Il n’est pas interdit de continuer les négociations pour trouver un compromis sur ce qui n’a pas marché dans ce contrat. Il faut ici privilégier les charges supportées par chacune des parties. Il y a, d’un côté, la Socam, qui doit reverser des droits aux artistes, mais il y a aussi de l’autre côté, le Syndicat des exploitants des débits de boissons, qui a un apport non négligeable. Le travail de ce syndicat aide la société des droits d’auteur à augmenter ses recettes. Moi, je crois qu’il faut choisir la voie du dialogue. Chaque partie joue un rôle important dans le processus.

«C'est normal», Tsimi Toro, musicien

Je crois qu’il est normal que le contrat entre la Socam et le Synedeboc soit rompu, car le pourcentage que prélève ce syndicat est énorme. Ce travail doit incomber aux artistes eux-mêmes. J’ai rencontré une autorité qui a posé la question de savoir pourquoi les artistes ne peuvent pas prendre leur destin en main. Il est temps que les gens ne fassent plus les choses à notre place. Nous sommes prêts à descendre sur le terrain pour répertorier les bars et les débits de boissons. Aujourd’hui, les artistes sont plus nombreux que les membres de ce syndicat. Il faut laisser les artistes faire leurs choses.

«Proposer autre chose», Verlain Didoré Kueté, réalisateur

Si le ministre de la Culture demande la rupture de cet accord sans rien proposer en échange, cela suppose que les Brasseries du Cameroun ne vont plus rien payer au titre des retenues sur les ristournes des débits de boissons. Du coup, nous nous retrouverons sans un radis de l'exploitation de nos œuvres dans les bars. Or, nos films sont diffusés à la télé, et presque tous les bars possèdent un téléviseur. Nous avons besoin de cet argent pour vivre. Le président de la République doit prendre les mesures qu'il faut afin de permettre aux artistes de vivre de leur art. La situation a assez duré, elle ne nous encourage pas à produire.

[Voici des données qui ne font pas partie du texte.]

Variants:
- Replacing maltose hydrolysis with phosphorolysis, by co-expression of the maltose phosphorylase with MAL11 maltose-transporter gene and Lactococcus lactis beta-phosphoglucomutase, in a Saccharomyces cerevisiae straain IMK289, a maltose transporter and maltase knockout strain, increases the anaerobic biomass yield on maltose in anaerobic maltose-limited chemostat cultures by 26%, thus demonstrating the potential of phosphorolysis to improve the free-energy conservation of disaccharide metabolism in industrial microorganisms, phenotype, overview; Fructilactobacillus sanfranciscensis [de Kok 2011]
- design and construction of an in vitro synthetic enzymatic reaction module comprised of beta-phosphoglucomutase (beta-PGM or MP) from Pyrococcus horikoshii strain OT3, and polyphosphate glucokinase (PPGK) from Thermobifida fusca for the stoichiometric conversion of each maltose molecule to two glucose 6-phosphate (G6P) molecules, and further construction of two in vitro synthetic biosystems to produce bioelectricity and fructose 1,6-diphosphate (FDP), respectively, methods and method evaluation, detailed overview; Bacillus subtilis [Li 2022]
- development of a conductometric specific phosphate biosensor based on tri-layer maltose phosphorylase composite films, recombinant enzyme from Escherichia coli is immobilized on a planar interdigitated electrode by cross-linking with saturated glutaraldehyde vapour in the presence of bovine serum albumin, method development and evaluation, overview; Escherichia coli [Zhang 2008]
- enzymatic synthesis of alpha-anomer-selective D-glucosides using maltose phosphorylase; Enterococcus hirae [Kino 2007]
- the (alpha/alpha)6-barrel loop 3 is a target for specificity engineering to achieve formation of trehalose and kojibiose by the enzyme in yields superior of maltose by reverse phosphorolysis with (alpha1, alpha1)- and alpha-(1,2)-regioselectivity, respectively. Substitution of LaMP His413-Glu421, His413-Ile418 and His413-Glu415 from loop 3, that include His413 and Glu415 presumably recognising the alpha-anomeric O-1 group of the glucose moiety at subsite 11, by corresponding segments from Ser426-Ala431 in trehalose phosphorylase and Thr419-Phe427 in kojibiose phosphorylase, thus confers LaMP with phosphorolytic activity towards trehalose and kojibiose, respectively. Substrate specificity of LaMP loop 3 variants in phosphorolysis, overview; Lactobacillus acidophilus [Nakai 2010]
- E487A (mutant loses both the phosphorolytic and the synthetic activity); Paenibacillus sp. [Hidaka 2005]
- E487Q (mutant loses the phosphorolytic activity, but retains the synthetic activity (13% of the activity of wild-type MapA)); Paenibacillus sp. [Hidaka 2005]
- S634V (mutant loses both the phosphorolytic and the synthetic activity); Paenibacillus sp. [Hidaka 2005]
- S635V (mutant loses both the phosphorolytic and the synthetic activity); Paenibacillus sp. [Hidaka 2005]
- Y351F (mutant loses both the phosphorolytic and the synthetic activity); Paenibacillus sp. [Hidaka 2005]
# IKBKB (inhibitor of nuclear factor kappa B kinase subunit beta)

Organism: Homo sapiens
Source: PhosphoSitePlus regulatory sites

Modified sites with a known effect (14):
- K147 ubiquitylation: RIIHRDLkPENIVLQ | domain Pkinase | function: activity, induced; enzymatic activity, induced; phosphorylation | process: signaling pathway regulation | note: increases STAT3 phosphorylation, activation and signaling; induces STAT3 signaling | PMID 25486864; 30335863
- K163 ubiquitylation: GEQRLIHkIIDLGYA | domain Pkinase | function: activity, induced; phosphorylation | process: signaling pathway regulation | note: induces phosphorylation and activation of IKKB and it's substrates, regulation of signaling from cell surface TNF-R1 | PMID 16267042
- Y169 phosphorylation: HKIIDLGyAKELDQG | domain Pkinase | function: enzymatic activity, induced | process: signaling pathway regulation | note: MAPK signaling | PMID 37973455
- K171 ubiquitylation: IIDLGYAkELDQGSL | domain Pkinase | function: activity, induced; phosphorylation | process: signaling pathway regulation | note: increases STAT3 phosphorylation, activation and signaling | PMID 25486864
- S177 phosphorylation: AKELDQGsLCTSFVG | domain Pkinase | function: molecular association, regulation; ubiquitination; intracellular localization; phosphorylation; enzymatic activity, induced | process: cell cycle regulation; carcinogenesis, induced; cell growth, induced; transcription, induced; transcription, inhibited; signaling pathway regulation | protein binding: IKKA (induced) | note: TRIM26 enhances TLRs-induced NF-kB and MAPK signaling.; induces IKB phosphorylation; regulates NFkB signaling; induces induces nuclear localization of p65,  thus inducing the TNFa/NF-kB signaling pathway | PMID 10195894; 11325957; 11460167; 16267042; 18930133; 23123196; 24833394; 33139544; 34017102; 35173553; 35339487; 35525271; 9346484
- S181 phosphorylation: DQGSLCTsFVGTLQY | domain Pkinase | function: activity, induced; molecular association, regulation; protein stabilization; ubiquitination; intracellular localization; phosphorylation; enzymatic activity, induced | process: cell cycle regulation; carcinogenesis, induced; transcription, induced; transcription, altered; signaling pathway regulation; cell growth, induced; cell motility, altered; transcription, inhibited | protein binding: IKKA (induced) | note: NFkB pathway; induces IKB phosphorylation; regulates NFkB signaling; induces induces nuclear localization of p65,  thus inducing the TNFa/NF-kB signaling pathway | PMID 10195894; 11325957; 11460167; 16267042; 17150968; 18930133; 18950704; 19073147; 24833394; 33139544; 35173553; 35339487; 35476515; 35525271; 9346484
- Y188 phosphorylation: SFVGTLQyLAPELLE | domain Pkinase | function: activity, induced | process: transcription, altered | PMID 12645577; 12707358
- Y199 phosphorylation: ELLEQQKyTVTVDYW | domain Pkinase | function: activity, induced; molecular association, regulation | process: transcription, altered | PMID 12645577; 12707358; 26353931
- K238 ubiquitylation: WHSKVRQkSEVDIVV | function: molecular association, regulation; phosphorylation | protein binding: NFkB-p105 (disrupted) | note: ubiquitylation inhibits phosphorylation of p105 | PMID 33523871
- S258 phosphorylation: GTVKFSSsLPYPNNL | domain Pkinase | function: protein degradation; ubiquitination | process: carcinogenesis, induced; cell growth, induced | PMID 36923932
- S733 O-GlcNAc: TVREQDQsFTALDWS | domain IKKbetaNEMObind | process: carcinogenesis, induced | note: enhanced in transformed human fibroblasts, enhanced glucose metabolism | PMID 19202066
- S733 phosphorylation: TVREQDQsFTALDWS | domain IKKbetaNEMObind | function: molecular association, regulation; phosphorylation | process: cell differentiation, inhibited; transcription, inhibited | protein binding: IKKG (disrupted) | PMID 18957422; 35966593
- S740 phosphorylation: SFTALDWsWLQTEEE | domain IKKbetaNEMObind | function: molecular association, regulation | protein binding: IKKG (disrupted) | PMID 18957422
- S750 phosphorylation: QTEEEEHsCLEQAS_ | function: O-GlcNAc glycosylation; molecular association, regulation; enzymatic activity, inhibited | protein binding: IKKG (disrupted) | note: S750 phosphorylation inhibits S733 O-GlcNAc and IKKB activity | PMID 18957422; 19202066

Protein type: EC 2.7.11.10; KINASE; Kinase, protein; Protein kinase, Other; Protein kinase, Ser/Thr (non-receptor)
UniProt: O14920
SBML model, repository ICB-DCM/solverstudy: ibrahim3

Organism: Homo sapiens

Compartments: Cytoplasm (size 1) GO:0005737

Species
- Bub3:BubR1: symbol Bub3_BubR1; initial 1.3e-07; UniProt O43684 BUB3; UniProt O60566 BUB1B
- Bub3:BubR1:Cdc20: symbol Bub3_BubR1_Cdc20; initial 0; UniProt Q12834 CDC20; UniProt O60566 BUB1B; UniProt O43684 BUB3
- Cdc20: initial 2.2e-07; UniProt Q12834 CDC20
- Cdc20:C-Mad2: symbol Cdc20_CMad2; initial 0; UniProt Q13257 MAD2L1; UniProt Q12834 CDC20
- MCC: initial 0; GO:0033597; UniProt O60566 BUB1B; UniProt Q13257 MAD2L1; UniProt Q12834 CDC20; UniProt O43684 BUB3
- Mad1:C-Mad2: symbol Mad1_CMad2; initial 5e-08; UniProt Q13257 MAD2L1; UniProt Q9Y6D9 MAD1L1
- Mad1:C-Mad2:O-Mad2*: symbol Mad1_CMad2_OMad2; initial 0; UniProt Q13257 MAD2L1; UniProt Q9Y6D9 MAD1L1
- O-Mad2: symbol OMad2; initial 1.3e-07; UniProt Q13257 MAD2L1. Open conformation of Mad2

Reactions
1. R1 (non-covalent binding): Mad1:C-Mad2 + O-Mad2 <=> Mad1:C-Mad2:O-Mad2*
   rate = Cytoplasm * (u * k1f * Mad1_CMad2 * OMad2 - k1r * Mad1_CMad2_OMad2)
   GO:0032092, GO:0043241, GO:0006461
2. R2 (biochemical reaction): Mad1:C-Mad2:O-Mad2* + Cdc20 => Mad1:C-Mad2 + Cdc20:C-Mad2
   rate = Cytoplasm * u * k2f * Mad1_CMad2_OMad2 * Cdc20
   GO:0032092, GO:0006461
3. R3 (dissociation): Cdc20:C-Mad2 => Cdc20 + O-Mad2
   rate = Cytoplasm * k3f * Cdc20_CMad2
   GO:0043241
4. R4 (non-covalent binding): Cdc20:C-Mad2 + Bub3:BubR1 <=> MCC
   rate = Cytoplasm * (u * k4f * Cdc20_CMad2 * Bub3_BubR1 - k4r * MCC)
   Reactome REACT_36.2, GO:0006461, GO:0043241
5. R5 (non-covalent binding): Bub3:BubR1 + Cdc20 <=> Bub3:BubR1:Cdc20
   rate = Cytoplasm * (u * k5f * Bub3_BubR1 * Cdc20 - k5r * Bub3_BubR1_Cdc20)
   GO:0006461, GO:0043241
6. R6 (non-covalent binding): O-Mad2 + Cdc20 => Cdc20:C-Mad2
   rate = Cytoplasm * kf6 * OMad2 * Cdc20
   GO:0006461

Parameters
const_val_0 = 0; const_val_1 = 1; k1f = 200000; k1r = 0.2; k2f = 1e+07; k3f = 0.01; k4f = 1e+07; k4r = 0.02; k5f = 10000; k5r = 0.2; kf6 = 1000; u = 1

Events
- Microtubule attachment: when time > 2000, set u = const_val_0
Reaction: Pectic acid(n+1) + H2O <=> D-Galacturonate + Pectic acid(n)
KEGG reaction R06201

Equation:
Pectic acid(n+1) + H2O <=> D-Galacturonate + Pectic acid(n)

Compounds:
* H2O (C00001, H2O)
* D-Galacturonate (C00333, C6H10O7)

Enzymes:
* endo-polygalacturonase (EC 3.2.1.15)
* galacturonan 1,4-alpha-galacturonidase (EC 3.2.1.67)

Comment:
* Same as: R01982 R04320
Reaction: L-asparagine:2-oxo-acid aminotransferase
KEGG reaction R01346

Equation:
L-Asparagine + 2-Oxo acid <=> 2-Oxosuccinamate + L-Amino acid

Compounds:
* L-Amino acid (C00151, C2H4NO2R)
* L-Asparagine (C00152, C4H8N2O3)
* 2-Oxo acid (C00161, C2HO3R)
* 2-Oxosuccinamate (C02362, C4H5NO4)

Substrate-product pairs:
* L-Asparagine / 2-Oxosuccinamate (RC00006)
* L-Amino acid / 2-Oxo acid (RC00025)

Pathways:
* Alanine, aspartate and glutamate metabolism (map00250)
* Metabolic pathways (map01100)

Enzymes:
* asparagine---oxo-acid transaminase (EC 2.6.1.14)

Orthologs:
* asparagine---oxo-acid transaminase (K22457)

Cross-references:
* RHEA: 19816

«C'est de la mauvaise foi», Ousmanou, photographe

En tant que syndicaliste [il est le secrétaire général du Syndicat national des photographes indépendants du Cameroun], je crois que c'est de la mauvaise foi. On ne peut pas prétendre ne pas connaître un accord qui a été signé en présence d'un représentant du ministère de la Culture et par la Cpmc. Cette convention devrait s'appliquer, même si elle doit être renégociée. Avant, nous les photographes ne percevions pas les droits d'auteur venant des Brasseries. Maintenant, c'est différent. C'est pourquoi cette convention a lieu d'être.